Instructions to follow: Work out how many lines in the listing below include the word "domain"; answer with the number alone.

Task inputs:
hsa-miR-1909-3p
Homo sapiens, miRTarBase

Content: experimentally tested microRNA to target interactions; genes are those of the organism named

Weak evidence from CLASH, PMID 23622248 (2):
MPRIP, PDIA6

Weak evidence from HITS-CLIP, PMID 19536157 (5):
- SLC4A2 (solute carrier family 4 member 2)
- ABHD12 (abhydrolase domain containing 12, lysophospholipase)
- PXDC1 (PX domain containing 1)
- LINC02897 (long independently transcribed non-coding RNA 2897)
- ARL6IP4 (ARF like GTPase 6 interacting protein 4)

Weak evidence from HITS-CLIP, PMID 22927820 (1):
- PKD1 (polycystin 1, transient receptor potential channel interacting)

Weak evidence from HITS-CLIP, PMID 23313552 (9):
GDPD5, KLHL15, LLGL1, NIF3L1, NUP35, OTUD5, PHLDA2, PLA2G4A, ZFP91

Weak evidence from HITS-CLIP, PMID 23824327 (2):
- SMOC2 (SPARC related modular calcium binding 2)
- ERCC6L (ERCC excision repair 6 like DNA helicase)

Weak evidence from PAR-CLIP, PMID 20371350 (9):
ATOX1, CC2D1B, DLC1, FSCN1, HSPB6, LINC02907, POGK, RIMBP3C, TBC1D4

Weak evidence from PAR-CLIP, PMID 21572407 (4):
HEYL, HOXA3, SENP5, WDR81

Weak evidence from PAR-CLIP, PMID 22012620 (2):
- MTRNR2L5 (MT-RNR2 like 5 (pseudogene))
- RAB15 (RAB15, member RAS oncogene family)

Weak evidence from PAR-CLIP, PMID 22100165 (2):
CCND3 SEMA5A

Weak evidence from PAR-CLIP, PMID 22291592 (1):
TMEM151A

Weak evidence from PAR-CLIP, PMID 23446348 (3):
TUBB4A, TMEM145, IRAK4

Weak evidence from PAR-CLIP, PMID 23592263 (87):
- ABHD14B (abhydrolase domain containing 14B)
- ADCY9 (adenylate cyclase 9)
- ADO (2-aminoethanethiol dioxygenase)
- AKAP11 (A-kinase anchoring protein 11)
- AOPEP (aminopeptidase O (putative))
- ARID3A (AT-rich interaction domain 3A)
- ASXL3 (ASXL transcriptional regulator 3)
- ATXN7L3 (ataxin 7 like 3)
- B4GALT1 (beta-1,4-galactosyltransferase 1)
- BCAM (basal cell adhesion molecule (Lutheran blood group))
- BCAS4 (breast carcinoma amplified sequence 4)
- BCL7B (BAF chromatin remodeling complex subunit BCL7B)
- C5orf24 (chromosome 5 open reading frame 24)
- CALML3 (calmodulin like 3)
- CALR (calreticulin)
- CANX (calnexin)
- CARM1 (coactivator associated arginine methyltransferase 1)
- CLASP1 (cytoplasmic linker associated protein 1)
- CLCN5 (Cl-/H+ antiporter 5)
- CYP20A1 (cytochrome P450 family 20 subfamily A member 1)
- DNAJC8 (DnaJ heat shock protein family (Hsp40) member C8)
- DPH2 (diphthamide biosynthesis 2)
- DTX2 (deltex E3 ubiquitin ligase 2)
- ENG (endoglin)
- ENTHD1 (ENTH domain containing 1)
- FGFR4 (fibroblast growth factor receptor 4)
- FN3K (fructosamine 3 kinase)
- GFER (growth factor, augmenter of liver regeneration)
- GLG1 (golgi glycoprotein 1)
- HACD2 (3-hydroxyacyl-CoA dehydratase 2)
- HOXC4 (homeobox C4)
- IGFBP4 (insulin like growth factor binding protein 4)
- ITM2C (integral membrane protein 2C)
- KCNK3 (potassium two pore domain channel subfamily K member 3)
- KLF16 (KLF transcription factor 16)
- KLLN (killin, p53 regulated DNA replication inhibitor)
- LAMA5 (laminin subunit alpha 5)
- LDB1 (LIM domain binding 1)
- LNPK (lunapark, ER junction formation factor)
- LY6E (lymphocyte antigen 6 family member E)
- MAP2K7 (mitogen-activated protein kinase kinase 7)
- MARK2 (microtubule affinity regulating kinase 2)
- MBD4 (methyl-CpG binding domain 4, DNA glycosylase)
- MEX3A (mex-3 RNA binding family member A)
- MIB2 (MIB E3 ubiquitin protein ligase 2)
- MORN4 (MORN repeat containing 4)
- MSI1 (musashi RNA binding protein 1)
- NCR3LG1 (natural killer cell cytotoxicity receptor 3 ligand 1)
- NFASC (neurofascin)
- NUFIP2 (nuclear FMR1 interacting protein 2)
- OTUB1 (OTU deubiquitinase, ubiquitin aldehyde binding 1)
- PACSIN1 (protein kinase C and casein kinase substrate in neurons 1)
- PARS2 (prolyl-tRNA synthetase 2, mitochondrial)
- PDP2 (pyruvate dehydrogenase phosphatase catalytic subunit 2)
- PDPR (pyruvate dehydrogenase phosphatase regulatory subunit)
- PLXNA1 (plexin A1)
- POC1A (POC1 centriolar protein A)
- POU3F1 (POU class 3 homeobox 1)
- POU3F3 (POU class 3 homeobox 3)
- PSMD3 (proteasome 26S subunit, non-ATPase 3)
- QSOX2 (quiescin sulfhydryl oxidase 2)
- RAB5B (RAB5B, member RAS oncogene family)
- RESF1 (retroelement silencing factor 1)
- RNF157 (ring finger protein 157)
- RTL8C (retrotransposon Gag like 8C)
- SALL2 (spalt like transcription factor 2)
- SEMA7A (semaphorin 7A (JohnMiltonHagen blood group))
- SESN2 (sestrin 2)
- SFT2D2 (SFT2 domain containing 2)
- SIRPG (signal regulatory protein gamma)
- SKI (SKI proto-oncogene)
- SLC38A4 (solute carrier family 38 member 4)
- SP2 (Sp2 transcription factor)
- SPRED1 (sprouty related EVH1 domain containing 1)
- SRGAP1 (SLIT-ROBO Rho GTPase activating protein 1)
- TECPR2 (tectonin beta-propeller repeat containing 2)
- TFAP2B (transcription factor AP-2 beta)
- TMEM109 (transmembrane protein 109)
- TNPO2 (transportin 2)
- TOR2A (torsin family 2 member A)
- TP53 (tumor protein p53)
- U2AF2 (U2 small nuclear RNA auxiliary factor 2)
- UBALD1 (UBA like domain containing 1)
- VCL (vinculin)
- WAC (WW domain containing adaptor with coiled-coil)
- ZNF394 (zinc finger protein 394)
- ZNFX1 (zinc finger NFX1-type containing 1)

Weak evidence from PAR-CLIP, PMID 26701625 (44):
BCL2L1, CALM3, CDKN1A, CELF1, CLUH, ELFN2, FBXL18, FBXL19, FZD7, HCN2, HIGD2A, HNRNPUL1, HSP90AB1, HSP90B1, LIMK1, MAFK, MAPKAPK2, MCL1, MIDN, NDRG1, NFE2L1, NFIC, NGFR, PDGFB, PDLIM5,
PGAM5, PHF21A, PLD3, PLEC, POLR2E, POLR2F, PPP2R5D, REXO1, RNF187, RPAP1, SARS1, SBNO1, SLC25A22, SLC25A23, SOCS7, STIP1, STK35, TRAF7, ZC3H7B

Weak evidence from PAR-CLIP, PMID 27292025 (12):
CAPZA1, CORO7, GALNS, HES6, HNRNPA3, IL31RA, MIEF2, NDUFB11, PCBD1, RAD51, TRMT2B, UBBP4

Reply: 12